Krishnamurthy Number in C, C++, Java & Python – Code with Explanation & Examples in Short and Simple

   

C Program

#include <stdio.h>

int fact(int n) {
    if(n==0 || n==1) return 1;
    return n * fact(n-1);
}

int main() {
    int num, temp, sum=0;
    scanf("%d", &num);
    temp = num;
    while(temp > 0) {
        sum += fact(temp % 10);
        temp /= 10;
    }
    if(sum == num) printf("Krishnamurthy Number");
    else printf("Not a Krishnamurthy Number");
    return 0;
}

C Output

Input:
145
Output:
Krishnamurthy Number

C++ Program

#include <iostream>
using namespace std;

int fact(int n) {
    if(n==0 || n==1) return 1;
    return n * fact(n-1);
}

int main() {
    int num, temp, sum=0;
    cin >> num;
    temp = num;
    while(temp > 0) {
        sum += fact(temp % 10);
        temp /= 10;
    }
    if(sum == num) cout << "Krishnamurthy Number";
    else cout << "Not a Krishnamurthy Number";
}

C++ Output

Input:
125
Output:
Not a Krishnamurthy Number

JAVA Program

import java.util.Scanner;

public class Main {
    static int fact(int n) {
        if(n==0 || n==1) return 1;
        return n * fact(n-1);
    }
    public static void main(String[] args) {
        Scanner sc = new Scanner(System.in);
        int num = sc.nextInt(), temp=num, sum=0;
        while(temp > 0) {
            sum += fact(temp % 10);
            temp /= 10;
        }
        if(sum == num) System.out.println("Krishnamurthy Number");
        else System.out.println("Not a Krishnamurthy Number");
    }
}

JAVA Output

Input:
40585
Output:
Krishnamurthy Number

Python Program

def fact(n):
    return 1 if n==0 or n==1 else n*fact(n-1)

num = int(input())
temp, s = num, 0
while temp > 0:
    s += fact(temp % 10)
    temp //= 10

print("Krishnamurthy Number" if s==num else "Not a Krishnamurthy Number")

Python Output

Input:
78
Output:
Not a Krishnamurthy Number

In-Depth Learning – Entire Concept in Paragraphs

Example

A Krishnamurthy Number is a number which is the same as the sum of the factorials of all its digits.
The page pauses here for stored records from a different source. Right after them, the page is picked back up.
One subsystem of L_lactis_NZ9000 (DriesClose/Validation-PaRMMoSaHN), a genome-scale metabolic model of an organism or community that the file does not name: 8 reactions and 2 genes.

reaction | equation | compartment | EC | gene rule | PMID
3alpha-Hydroxy-5beta-cholanate:NAD+ oxidoreductase | NAD + Lithocholate <=> H+ + NADH + 3-Oxo-5beta-cholanate | cytosol | 1.1.1.52 | KDHFCO_08510 | -
3beta-hydroxycholanate 3-dehydrogenase (NAD+) forming isoLCA | NAD + Isolithocholate <=> H+ + NADH + 3-Oxo-5beta-cholanate | cytosol | 1.1.1.357 | KDHFCO_09150 | -
3,7,12-trioxo-5beta-cholanate dehydrogenase | NAD + Cholate <=> H+ + NADH + (5beta,7alpha,12alpha)-7,12-dihydroxy-3-oxocholan-24-oate | cytosol | 1.1.1.52 | KDHFCO_08510 | -
3beta-hydroxysteroid dehydrogenase | H+ + NADH + (5beta,7alpha,12alpha)-7,12-dihydroxy-3-oxocholan-24-oate <=> NAD + (3beta,5beta,7alpha,12alpha)-3,7,12-trihydroxycholan-24-oate | cytosol | 1.1.1.391 | KDHFCO_09150 | -
3beta-hydroxycholanate 3-dehydrogenase (NAD+) forming isoDCA | NAD + 3beta,12alpha-dihydroxy-5beta-cholan-24-oate <=> H+ + NADH + (5beta,12alpha)-12-hydroxy-3-oxocholan-24-oate | cytosol | 1.1.1.357 | KDHFCO_09150 | -
3alpha-hydroxycholanate dehydrogenase (NAD+) utilizing DCA | NAD + Deoxycholate <=> H+ + NADH + (5beta,12alpha)-12-hydroxy-3-oxocholan-24-oate | cytosol | - | KDHFCO_08510 | -
3-alpha hydroxysteroid dehydrogenase, NAD+ dependent | NAD [cytosol] + Cholate [extracellular space] <=> H+ [cytosol] + NADH [cytosol] + (5beta,7alpha,12alpha)-7,12-dihydroxy-3-oxocholan-24-oate [extracellular space] | several | 1.1.1.52 | KDHFCO_08510 | -
3-beta hydroxysteroid dehydrogenase, NAD+ dependent | H+ [cytosol] + NADH [cytosol] + (5beta,7alpha,12alpha)-7,12-dihydroxy-3-oxocholan-24-oate [extracellular space] <=> NAD [cytosol] + (3beta,5beta,7alpha,12alpha)-3,7,12-trihydroxycholan-24-oate [extracellular space] | several | 1.1.1.391 | KDHFCO_09150 | -

Subsystem: iso-bile acids biosynthesis I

For instance, 145 is one because:

1! + 4! + 5! = 1 + 24 + 120 = 145. 40585 is also such a number. But most numbers aren't Krishnamurthy numbers because factorials increase very quickly, so it is an unusual characteristic.

Real-Life Analogy

Imagine every digit of a number as a "worker" who is working on a project. The factorial of a digit represents the overall effort of that worker, taking into account all arrangements of tasks. For the project (the number) to be accomplished, the overall effort of all the workers (factorials) should exactly match the project target (the number itself). If it is so, the project is perfectly in balance — similar to a Krishnamurthy Number.

Why It Matters

The topic introduces factorials and their usage. Factorials play a significant role in mathematics, particularly in permutations, combinations, and probability. By relating factorials to digits, the Krishnamurthy Number problem forces students to exercise recursion or loops, modulus operations, and digit extraction — three of the most essential programming building blocks.

Learning Insights

This problem educates recursion via factorial, digit manipulation with % and /, and sum-based conditions. It also demonstrates how mathematical principles such as factorials can be merged with programming to verify unusual numerical attributes. These kinds of problems enhance algorithmic thinking and make you realize how to break down a number into smaller pieces.

Interview and Real-World Relevance

Even though Krishnamurthy numbers themselves are not common, the question tends to be used in coding interviews to verify recursion, loops, and mathematical knowledge. It also serves to condition number theory logic, which comes in handy with areas such as cryptography and computer security, where distinct characteristics of numbers are significant. From a project point of view, these principles also apply to data validation, algorithm formulation, and creating unique identifiers.

Final SEO-Friendly Insight

Realizing the Krishnamurthy Number is a great practice for programming beginners. It involves recursion, digit extraction, and mathematical reasoning all within one problem. Learning to determine if a number is a Krishnamurthy number helps students master working with numbers, calling recursive functions efficiently, and reinforcing problem-solving strategies that are most often asked in programming interviews and competitive programming contests. This subject is trending among students in their quest to solve number-based questions in C, C++, Java, and Python and hence practical and relevant to scholarly and professional development.